LINC00628 (Homo sapiens): relations recorded in Comparative Toxicogenomics Database

LINC00628 is affected by aflatoxin B1 [PMID 27153756]; aristolochic acid A [PMID 33212167]; benzo[a]pyrene [PMID 27901495].
MNXR198608: S-adenosylmethione:2-demethylmenaquinone methyltransferase

Reaction: S-adenosyl-L-homocysteine (MNXM1102167) + MK-8 (MNXM1370053) + H(+) (MNXM1) = S-adenosyl-L-methionine (MNXM1363767) + 2-demethylmenaquinone-8 (MNXM2178)
Mass and charge balanced.
Compounds:
- S-adenosyl-L-homocysteine (MNXM1102167; chebi:57856), C14H20N6O5S, charge 0, SMILES NC1=NC=NC2=C1N=CN2[C@@H]1O[C@H](CSCC[C@H]([NH3+])C(=O)[O-])[C@@H](O)[C@H]1O
- MK-8 (MNXM1370053; chebi:205208), C51H72O2, charge 0, SMILES CC(C)=CCCC(C)=CCCC(C)=CCCC(C)=CCCC(C)=CCCC(C)=CCCC(C)=CCCC(C)=CCC1=C(C)C(=O)C2=C(C=CC=C2)C1=O
- H(+) (MNXM1; mnx:PROTON), H, charge 1, SMILES [H+]
- S-adenosyl-L-methionine (MNXM1363767; chebi:59789), C15H23N6O5S, charge 1, SMILES C[S+](CC[C@H]([NH3+])C(=O)[O-])C[C@H]1O[C@@H](N2C=NC3=C2N=CN=C3N)[C@H](O)[C@@H]1O
- 2-demethylmenaquinone-8 (MNXM2178; chebi:48455), C50H70O2, charge 0, SMILES CC(C)=CCC/C(C)=C/CC/C(C)=C/CC/C(C)=C/CC/C(C)=C/CC/C(C)=C/CC/C(C)=C/CC/C(C)=C/CC1=CC(=O)C2=CC=CC=C2C1=O

The same reaction in each source database:
- BiGG AMMQT8_2 (S-adenosylmethione:2-demethylmenaquinone methyltransferase): S-Adenosyl-L-homocysteine + H+ + Menaquinone 8 = 2-Demethylmenaquinone 8 + S-Adenosyl-L-methionine
Variant: ALG6 deficiency
KEGG variant 29929v1, Homo sapiens
Type: Loss of function
Gene: ALG6  dolichyl pyrophosphate Man9GlcNAc2 alpha-1,3-glucosyltransferase

[Variations]
mutations; OmimVar: 604566

[Networks]
N-Glycan biosynthesis (nt06015)

[Diseases]
Congenital disorders of glycosylation type I (H00118)

[References]
Imbach T et al. A mutation in the human ortholog of the Saccharomyces cerevisiae ALG6 gene causes carbohydrate-deficient glycoprotein syndrome type-Ic. Proc Natl Acad Sci U S A 96:6982-7 (1999) PMID:10359825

Assignment:
Reproduce each line of the entries above from the one containing "N-Glycan biosynthesis (nt06015)" through the last, exactly, and no other line.

Solution:
N-Glycan biosynthesis (nt06015)

[Diseases]
Congenital disorders of glycosylation type I (H00118)

[References]
Imbach T et al. A mutation in the human ortholog of the Saccharomyces cerevisiae ALG6 gene causes carbohydrate-deficient glycoprotein syndrome type-Ic. Proc Natl Acad Sci U S A 96:6982-7 (1999) PMID:10359825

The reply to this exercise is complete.